Mr. HUBBARD. I do not see why not, if it can be done. The various classes of matter-necessarily mail matter is divided into classesMr. GLASGOW. Yes,

Mr. HUBBARD. And being first divided into classes, it seems to me, in the practical way of doing things, that each class ought to pay for the handling of it.

Mr. GLASGOW. That is what you think?

Mr. HUBBARD. The post-office was not instituted as a money-making proposition, but I can not understand really why the merchant who sells shoes should be obliged to pay 16 cents a pound to send a pair of shoes weighing a pound through the mails while the publisher sends his commodity for 1 cent a pound.

Mr. GLASGOW. Of course, that is a question of policy.

Mr. HUBBARD. It is in the line of your inquiry.

Mr. GLASGOW. Now, what I want to ask is this: What do you estimate to be the loss in carrying second-class matter?

Mr. HUBBARD. I have never made what I am willing to call a firstclass estimate.
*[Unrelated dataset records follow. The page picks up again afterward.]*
Zeatin biosynthesis in an organism or community that the file does not name (part 1 of 4)
Subsystem of cochliobolus_maize_leaf_community (niazchebuet/mazie_CH), a genome-scale metabolic model of an organism or community that the file does not name. It holds 33 reactions and 166 genes.
The model file names no subsystems; reactions are grouped by the subsystem or pathway that their identifiers have in BiGG, VMH, KEGG or MetaCyc.

1. delta2-isopentenyl-diphosphate tRNA isopentenyltransferase (R01122[c])
   Dimethylallyl Diphosphate + tRNA -> tRNA Containing 6-Isopentenyladenosine + Diphosphate  (cytosol)
   Genes: GRMZM2G393014 or GRMZM2G104559 or GRMZM2G393014 or GRMZM2G102915 or GRMZM2G393014 or GRMZM2G025429 or GRMZM2G393014 or AC210013.4_FGP005 or GRMZM2G393014 or GRMZM2G436770 or GRMZM2G393014 or GRMZM2G097258 or GRMZM2G393014 or GRMZM2G415751 or GRMZM2G393014 or GRMZM2G084462 or GRMZM2G393014 or GRMZM2G018046 or GRMZM2G393014 or GRMZM2G116878 or GRMZM2G104559 or GRMZM2G102915 or GRMZM2G104559 or GRMZM2G025429 or GRMZM2G104559 or AC210013.4_FGP005 or GRMZM2G104559 or GRMZM2G436770 or GRMZM2G104559 or GRMZM2G097258 or GRMZM2G104559 or GRMZM2G415751 or GRMZM2G104559 or GRMZM2G084462 or GRMZM2G104559 or GRMZM2G018046 or GRMZM2G104559 or GRMZM2G116878 or GRMZM2G102915 or GRMZM2G025429 or GRMZM2G102915 or AC210013.4_FGP005 or GRMZM2G102915 or GRMZM2G436770 or GRMZM2G102915 or GRMZM2G097258 or GRMZM2G102915 or GRMZM2G415751 or GRMZM2G102915 or GRMZM2G084462 or GRMZM2G102915 or GRMZM2G018046 or GRMZM2G102915 or GRMZM2G116878 or GRMZM2G025429 or AC210013.4_FGP005 or GRMZM2G025429 or GRMZM2G436770 or GRMZM2G025429 or GRMZM2G097258 or GRMZM2G025429 or GRMZM2G415751 or GRMZM2G025429 or GRMZM2G084462 or GRMZM2G025429 or GRMZM2G018046 or GRMZM2G025429 or GRMZM2G116878 or AC210013.4_FGP005 or GRMZM2G436770 or AC210013.4_FGP005 or GRMZM2G097258 or AC210013.4_FGP005 or GRMZM2G415751 or AC210013.4_FGP005 or GRMZM2G084462 or AC210013.4_FGP005 or GRMZM2G018046 or AC210013.4_FGP005 or GRMZM2G116878 or GRMZM2G436770 or GRMZM2G097258 or GRMZM2G436770 or GRMZM2G415751 or GRMZM2G436770 or GRMZM2G084462 or GRMZM2G436770 or GRMZM2G018046 or GRMZM2G436770 or GRMZM2G116878 or GRMZM2G097258 or GRMZM2G415751 or GRMZM2G097258 or GRMZM2G084462 or GRMZM2G097258 or GRMZM2G018046 or GRMZM2G097258 or GRMZM2G116878 or GRMZM2G415751 or GRMZM2G084462 or GRMZM2G415751 or GRMZM2G018046 or GRMZM2G415751 or GRMZM2G116878 or GRMZM2G084462 or GRMZM2G018046 or GRMZM2G084462 or GRMZM2G116878 or GRMZM2G018046 or GRMZM2G116878

2. rxn07866 (R08077[c])
   tRNA Containing 6-Isopentenyladenosine -> Cis-Prenyl-tRNA  (cytosol)

3. rxn07867 (R08078[c])
   Cis-Prenyl-tRNA -> Cis-Zeatin Riboside Monophosphate  (cytosol)

4. rxn07868 (R08079[c])
   H2O + Cis-Zeatin Riboside Monophosphate -> Cis-Zeatin Riboside + Orthophosphate  (cytosol)

5. rxn07869 (R08080[c])
   H2O + Cis-Zeatin Riboside -> Cis-Zeatin + D-Ribose  (cytosol)

6. rxn07861 (R08072[c])
   Isopentenyl Adenosine + H2O <-> D-Ribose + N6-(Delta2-Isopentenyl)-Adenine  (cytosol)

7. rxn07862 (R08073[c])
   Trans-Zeatin Riboside + H2O <-> Zeatin + D-Ribose  (cytosol)

8. N6-dimethylallyladenine (acceptor) oxidoreductase (R05708[c])
   N6-(Delta2-Isopentenyl)-Adenine + H2O + Acceptor <-> 3-Methyl-2-Butenal + Donor-H2 + Adenine  (cytosol)
   Genes: GRMZM2G122340 or GRMZM2G303707 or GRMZM2G122340 or GRMZM2G325612 or GRMZM2G122340 or GRMZM2G167220 or GRMZM2G122340 or GRMZM2G024476 or GRMZM2G122340 or GRMZM2G170446 or GRMZM2G122340 or GRMZM2G114427 or GRMZM2G122340 or GRMZM2G134634 or GRMZM2G122340 or GRMZM2G162048 or GRMZM2G122340 or cko1 or GRMZM2G122340 or GRMZM2G050997 or GRMZM2G122340 or GRMZM5G817173 or GRMZM2G122340 or GRMZM2G008792 or GRMZM2G122340 or GRMZM2G348452 or GRMZM2G122340 or GRMZM2G404443 or GRMZM2G303707 or GRMZM2G325612 or GRMZM2G303707 or GRMZM2G167220 or GRMZM2G303707 or GRMZM2G024476 or GRMZM2G303707 or GRMZM2G170446 or GRMZM2G303707 or GRMZM2G114427 or GRMZM2G303707 or GRMZM2G134634 or GRMZM2G303707 or GRMZM2G162048 or GRMZM2G303707 or cko1 or GRMZM2G303707 or GRMZM2G050997 or GRMZM2G303707 or GRMZM5G817173 or GRMZM2G303707 or GRMZM2G008792 or GRMZM2G303707 or GRMZM2G348452 or GRMZM2G303707 or GRMZM2G404443 or GRMZM2G325612 or GRMZM2G167220 or GRMZM2G325612 or GRMZM2G024476 or GRMZM2G325612 or GRMZM2G170446 or GRMZM2G325612 or GRMZM2G114427 or GRMZM2G325612 or GRMZM2G134634 or GRMZM2G325612 or GRMZM2G162048 or GRMZM2G325612 or cko1 or GRMZM2G325612 or GRMZM2G050997 or GRMZM2G325612 or GRMZM5G817173 or GRMZM2G325612 or GRMZM2G008792 or GRMZM2G325612 or GRMZM2G348452 or GRMZM2G325612 or GRMZM2G404443 or GRMZM2G167220 or GRMZM2G024476 or GRMZM2G167220 or GRMZM2G170446 or GRMZM2G167220 or GRMZM2G114427 or GRMZM2G167220 or GRMZM2G134634 or GRMZM2G167220 or GRMZM2G162048 or GRMZM2G167220 or cko1 or GRMZM2G167220 or GRMZM2G050997 or GRMZM2G167220 or GRMZM5G817173 or GRMZM2G167220 or GRMZM2G008792 or GRMZM2G167220 or GRMZM2G348452 or GRMZM2G167220 or GRMZM2G404443 or GRMZM2G024476 or GRMZM2G170446 or GRMZM2G024476 or GRMZM2G114427 or GRMZM2G024476 or GRMZM2G134634 or GRMZM2G024476 or GRMZM2G162048 or GRMZM2G024476 or cko1 or GRMZM2G024476 or GRMZM2G050997 or GRMZM2G024476 or GRMZM5G817173 or GRMZM2G024476 or GRMZM2G008792 or GRMZM2G024476 or GRMZM2G348452 or GRMZM2G024476 or GRMZM2G404443 or GRMZM2G170446 or GRMZM2G114427 or GRMZM2G170446 or GRMZM2G134634 or GRMZM2G170446 or GRMZM2G162048 or GRMZM2G170446 or cko1 or GRMZM2G170446 or GRMZM2G050997 or GRMZM2G170446 or GRMZM5G817173 or GRMZM2G170446 or GRMZM2G008792 or GRMZM2G170446 or GRMZM2G348452 or GRMZM2G170446 or GRMZM2G404443 or GRMZM2G114427 or GRMZM2G134634 or GRMZM2G114427 or GRMZM2G162048 or GRMZM2G114427 or cko1 or GRMZM2G114427 or GRMZM2G050997 or GRMZM2G114427 or GRMZM5G817173 or GRMZM2G114427 or GRMZM2G008792 or GRMZM2G114427 or GRMZM2G348452 or GRMZM2G114427 or GRMZM2G404443 or GRMZM2G134634 or GRMZM2G162048 or GRMZM2G134634 or cko1 or GRMZM2G134634 or GRMZM2G050997 or GRMZM2G134634 or GRMZM5G817173 or GRMZM2G134634 or GRMZM2G008792 or GRMZM2G134634 or GRMZM2G348452 or GRMZM2G134634 or GRMZM2G404443 or GRMZM2G162048 or cko1 or GRMZM2G162048 or GRMZM2G050997 or GRMZM2G162048 or GRMZM5G817173 or GRMZM2G162048 or GRMZM2G008792 or GRMZM2G162048 or GRMZM2G348452 or GRMZM2G162048 or GRMZM2G404443 or cko1 or GRMZM2G050997 or cko1 or GRMZM5G817173 or cko1 or GRMZM2G008792 or cko1 or GRMZM2G348452 or cko1 or GRMZM2G404443 or GRMZM2G050997 or GRMZM5G817173 or GRMZM2G050997 or GRMZM2G008792 or GRMZM2G050997 or GRMZM2G348452 or GRMZM2G050997 or GRMZM2G404443 or GRMZM5G817173 or GRMZM2G008792 or GRMZM5G817173 or GRMZM2G348452 or GRMZM5G817173 or GRMZM2G404443 or GRMZM2G008792 or GRMZM2G348452 or GRMZM2G008792 or GRMZM2G404443 or GRMZM2G348452 or GRMZM2G404443

9. delta2-isopentenyl-diphosphate tRNA isopentenyltransferase (R01122[d])
   Dimethylallyl Diphosphate + tRNA -> tRNA Containing 6-Isopentenyladenosine + Diphosphate  (d)
   Genes: GRMZM2G393014 or GRMZM2G104559 or GRMZM2G393014 or GRMZM2G102915 or GRMZM2G393014 or GRMZM2G025429 or GRMZM2G393014 or AC210013.4_FGP005 or GRMZM2G393014 or GRMZM2G436770 or GRMZM2G393014 or GRMZM2G097258 or GRMZM2G393014 or GRMZM2G415751 or GRMZM2G393014 or GRMZM2G084462 or GRMZM2G393014 or GRMZM2G018046 or GRMZM2G393014 or GRMZM2G116878 or GRMZM2G104559 or GRMZM2G102915 or GRMZM2G104559 or GRMZM2G025429 or GRMZM2G104559 or AC210013.4_FGP005 or GRMZM2G104559 or GRMZM2G436770 or GRMZM2G104559 or GRMZM2G097258 or GRMZM2G104559 or GRMZM2G415751 or GRMZM2G104559 or GRMZM2G084462 or GRMZM2G104559 or GRMZM2G018046 or GRMZM2G104559 or GRMZM2G116878 or GRMZM2G102915 or GRMZM2G025429 or GRMZM2G102915 or AC210013.4_FGP005 or GRMZM2G102915 or GRMZM2G436770 or GRMZM2G102915 or GRMZM2G097258 or GRMZM2G102915 or GRMZM2G415751 or GRMZM2G102915 or GRMZM2G084462 or GRMZM2G102915 or GRMZM2G018046 or GRMZM2G102915 or GRMZM2G116878 or GRMZM2G025429 or AC210013.4_FGP005 or GRMZM2G025429 or GRMZM2G436770 or GRMZM2G025429 or GRMZM2G097258 or GRMZM2G025429 or GRMZM2G415751 or GRMZM2G025429 or GRMZM2G084462 or GRMZM2G025429 or GRMZM2G018046 or GRMZM2G025429 or GRMZM2G116878 or AC210013.4_FGP005 or GRMZM2G436770 or AC210013.4_FGP005 or GRMZM2G097258 or AC210013.4_FGP005 or GRMZM2G415751 or AC210013.4_FGP005 or GRMZM2G084462 or AC210013.4_FGP005 or GRMZM2G018046 or AC210013.4_FGP005 or GRMZM2G116878 or GRMZM2G436770 or GRMZM2G097258 or GRMZM2G436770 or GRMZM2G415751 or GRMZM2G436770 or GRMZM2G084462 or GRMZM2G436770 or GRMZM2G018046 or GRMZM2G436770 or GRMZM2G116878 or GRMZM2G097258 or GRMZM2G415751 or GRMZM2G097258 or GRMZM2G084462 or GRMZM2G097258 or GRMZM2G018046 or GRMZM2G097258 or GRMZM2G116878 or GRMZM2G415751 or GRMZM2G084462 or GRMZM2G415751 or GRMZM2G018046 or GRMZM2G415751 or GRMZM2G116878 or GRMZM2G084462 or GRMZM2G018046 or GRMZM2G084462 or GRMZM2G116878 or GRMZM2G018046 or GRMZM2G116878

10. rxn07866 (R08077[d])
   tRNA Containing 6-Isopentenyladenosine -> Cis-Prenyl-tRNA  (d)

11. rxn07867 (R08078[d])
   Cis-Prenyl-tRNA -> Cis-Zeatin Riboside Monophosphate  (d)

12. rxn07868 (R08079[d])
   H2O + Cis-Zeatin Riboside Monophosphate -> Cis-Zeatin Riboside + Orthophosphate  (d)

13. rxn07869 (R08080[d])
   H2O + Cis-Zeatin Riboside -> D-Ribose + Cis-Zeatin  (d)

14. rxn07861 (R08072[d])
   H2O + Isopentenyl Adenosine <-> D-Ribose + N6-(Delta2-Isopentenyl)-Adenine  (d)

15. rxn07862 (R08073[d])
   H2O + Trans-Zeatin Riboside <-> D-Ribose + Zeatin  (d)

Mr. GLASGOW. I mean just approximately.

Mr. HUBBARD. I would say about 5 cents a pound.

Mr. GLASGOW. That would be about $30,000,000.

Mr. HUBBARD. Yes; I take it there. I have taken that figure in computing.

Mr. GLASGOW. Then, if the second-class mail matter were self-sustaining, the revenues from it would be about $30,000,000 instead of $6,000,000?

Mr. HUBBARD. Yes.

Mr. GLASGOW. That would mean that for the last year instead of there being a deficit in the whole Post-Office Department there would be a surplus of about $10,000,000.

Mr. HUBBARD. So.

Mr. GLASGOW. Do you think that the Post-Office Department ought to make money?

Mr. HUBBARD. Well, now, we come to the consideration of other questions. There are some gentlemen here representing a postal reform proposition (I understand they were here yesterday), and they want a 1-cent postage on letters, you know, and a lot of other fellows want the same thing.

Mr. GLASGOW. Yes; but I do not think you ought to work this matter out upon the theory of giving to everybody everything they want. Mr. HUBBARD. Oh, no; but I say-now this is just my opinion about it-I would like, if we could, to see the various classes of mail matter paying their way through the mails for transportation and delivery. I would then like to see how much money that makes under the present units of weight and postage as assessable upon those units of weight; how much money that would make to the good. Then I would like to have Congress look the question over carefully and see who, if anybody, is not receiving enough pay. Now, I am not a sandbagger on the Treasury at all, but there are people in the postal service who are not paid what they should be paid. If there were a surplus I would like to have some of that surplus put into an adjustment, and pay fair wages to men employed in the service, and then take up the question of where the postage should be cheaper, where one class is paying too much, and cheapen the postage. That is what I should like to see, and I do not like to hear 1-cent postage howled about, and the other postage, and so on, until some adjustments are made and we see where we are.